1/10 + 1/2 + 1/4 = 31/40
So,
9/40 x = 45
x = 200
So, 1/4 * 200 = 50 are orange
To find out how many pencils are orange, we need to find the fraction that represents the orange pencils.
The fraction of pencils that are orange is 1/4 (as given in the problem statement).
Now, let's calculate the total number of pencils in the box by adding up the fractions of each color.
1/10 (green) + 1/2 (blue) + 1/4 (orange) + 45 (red pencils) = Total number of pencils
To add the fractions, we need to find a common denominator. The common denominator for 10, 2, and 4 is 20.
(2/20) + (10/20) + (5/20) + 45 = Total number of pencils
Simplifying the fractions:
(2/20) + (10/20) + (5/20) + 45 = Total number of pencils
1/10 + 1/2 + 1/4 + 45 = Total number of pencils
Multiplying each fraction by 20/20 (to give each fraction a common denominator):
2/20 + 10/20 + 5/20 + 45 = Total number of pencils
Adding the fractions:
(2 + 10 + 5)/20 + 45 = Total number of pencils
17/20 + 45 = Total number of pencils
Now, we can add the fractions:
17/20 + 45 = Total number of pencils
Converting the mixed number into an improper fraction:
(17/20) + (900/20) = Total number of pencils
Adding the fractions:
(17 + 900)/20 = Total number of pencils
917/20 = Total number of pencils
The total number of pencils in the box is 917.
Since we are looking for the number of orange pencils, we can multiply the total number of pencils (917) by the fraction representing the orange pencils (1/4):
917 * 1/4 = Number of orange pencils
The number of orange pencils is 229.
To find the number of orange pencils, we need to determine what fraction of the total number of pencils represents the orange pencils.
Let's start by calculating the fraction of each color:
The fraction of green pencils is given as 1/10.
The fraction of blue pencils is given as 1/2.
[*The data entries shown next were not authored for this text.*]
Propanoate metabolism - Sulfurimonas diazotrophicus
KEGG pathway sdiz00640
Organism: Sulfurimonas diazotrophicus (Prokaryotes > Bacteria > Campylobacterota > Sulfurimonas)
Only part of this genome's gene assignments is listed here.
Class: Metabolism > Carbohydrate metabolism

## Reactions
- (Z)-But-2-ene-1,2,3-tricarboxylate <=> (2S,3R)-3-Hydroxybutane-1,2,3-tricarboxylate. (2S,3R)-3-Hydroxybutane-1,2,3-tricarboxylate <=> (Z)-But-2-ene-1,2,3-tricarboxylate + H2O (R04425, EC 4.2.1.99). Catalysed by aconitate hydratase 2 / 2-methylisocitrate dehydratase: acnB (WCY31_05230).
- Propanoyl-CoA <=> Propionyladenylate. Propionyladenylate + CoA <=> AMP + Propanoyl-CoA (R00926, EC 6.2.1.1). Catalysed by acetyl-CoA synthetase: acs (WCY31_09305).
- Propionyladenylate <=> Propanoate. ATP + Propanoate <=> Diphosphate + Propionyladenylate (R01354, EC 6.2.1.1). Catalysed by acetyl-CoA synthetase: acs.
- Propanoyl phosphate <=> Propanoyl-CoA. Propanoyl-CoA + Orthophosphate <=> Propanoyl phosphate + CoA (R00921, EC 2.3.1.8). Catalysed by phosphate acetyltransferase: pta (WCY31_00660).
- Acetyl-CoA => Malonyl-CoA. ATP + Acetyl-CoA + HCO3- <=> ADP + Orthophosphate + Malonyl-CoA (R00742, EC 6.4.1.2). Catalysed by acetyl-CoA carboxylase carboxyl transferase subunit beta: accD (WCY31_05480); acetyl-CoA carboxylase biotin carboxyl carrier protein: accB (WCY31_12205).
- Succinate <=> Succinyl-CoA. ATP + Succinate + CoA <=> ADP + Orthophosphate + Succinyl-CoA (R00405, EC 6.2.1.5). Catalysed by succinyl-CoA synthetase alpha subunit: sucD (WCY31_06555); succinyl-CoA synthetase beta subunit: sucC (WCY31_06560).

The fraction of orange pencils is given as 1/4.
The fraction of red pencils, which is not explicitly mentioned but can be determined using the given information, is given as the remaining 45 out of a total number of pencils.
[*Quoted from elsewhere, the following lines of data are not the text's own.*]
Biosynthesis of unsaturated fatty acids - Acinetobacter radioresistens
KEGG pathway arj01040
Organism: Acinetobacter radioresistens (Prokaryotes > Bacteria > other Gammaproteobacteria > Acinetobacter)
Only part of this genome's gene assignments is listed here.
Class: Metabolism > Lipid metabolism

Reactions
  Palmitoyl-CoA => Hexadecanoic acid. Palmitoyl-CoA + H2O <=> CoA + Hexadecanoic acid (R01274, EC 3.1.2.2, 3.1.2.-). Catalysed by acyl-CoA thioesterase I: DOM24_10255; acyl-CoA thioesterase: DOM24_12365.
  Stearoyl-CoA => Oleoyl-CoA. Stearoyl-CoA + 2 Ferrocytochrome b5 + Oxygen + 2 H+ <=> Oleoyl-CoA + 2 Ferricytochrome b5 + 2 H2O (R02222, EC 1.14.19.1). Catalysed by stearoyl-CoA desaturase (Delta-9 desaturase): DOM24_12250.
  Links Stearoyl-CoA and Oleoyl-CoA. Stearoyl-CoA + NADPH + H+ + Oxygen <=> Oleoyl-CoA + NADP+ + 2 H2O (R12048, EC 1.14.19.-). Catalysed by NADPH-dependent stearoyl-CoA 9-desaturase: DOM24_04340.
  Palmitoyl-CoA => Palmitoleoyl-CoA. Palmitoyl-CoA + 2 Ferrocytochrome b5 + Oxygen + 2 H+ <=> Palmitoleoyl-CoA + 2 Ferricytochrome b5 + 2 H2O (R12173, EC 1.14.19.1). Catalysed by stearoyl-CoA desaturase (Delta-9 desaturase): DOM24_12250.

To calculate the fraction of red pencils, we need to find the fraction that represents the red pencils out of the total number of pencils. We can subtract the fractions of the other colors from 1, since the total fraction should be equal to 1 (since it represents the whole).
The fraction of red pencils can be calculated as:
1 - (1/10 + 1/2 + 1/4)
Now, let's simplify the expression:
1 - (2/20 + 10/20 + 5/20)
1 - (17/20)
Now, we have the fraction of red pencils as 3/20.
Since the remaining 45 pencils represent this fraction of 3/20, we can set up a proportion to find the total number of pencils.
3/20 = 45/x
To solve for x, cross multiply and then divide:
3x = 20 * 45
3x = 900
x = 900 / 3
x = 300
Therefore, the total number of pencils is 300.
Since the question asks how many pencils are orange, and we previously found that the fraction of orange pencils is 1/4, we can calculate the number of orange pencils by multiplying the total number of pencils by this fraction:
Orange pencils = 300 * 1/4
Orange pencils = 75
Therefore, there are 75 orange pencils in the box.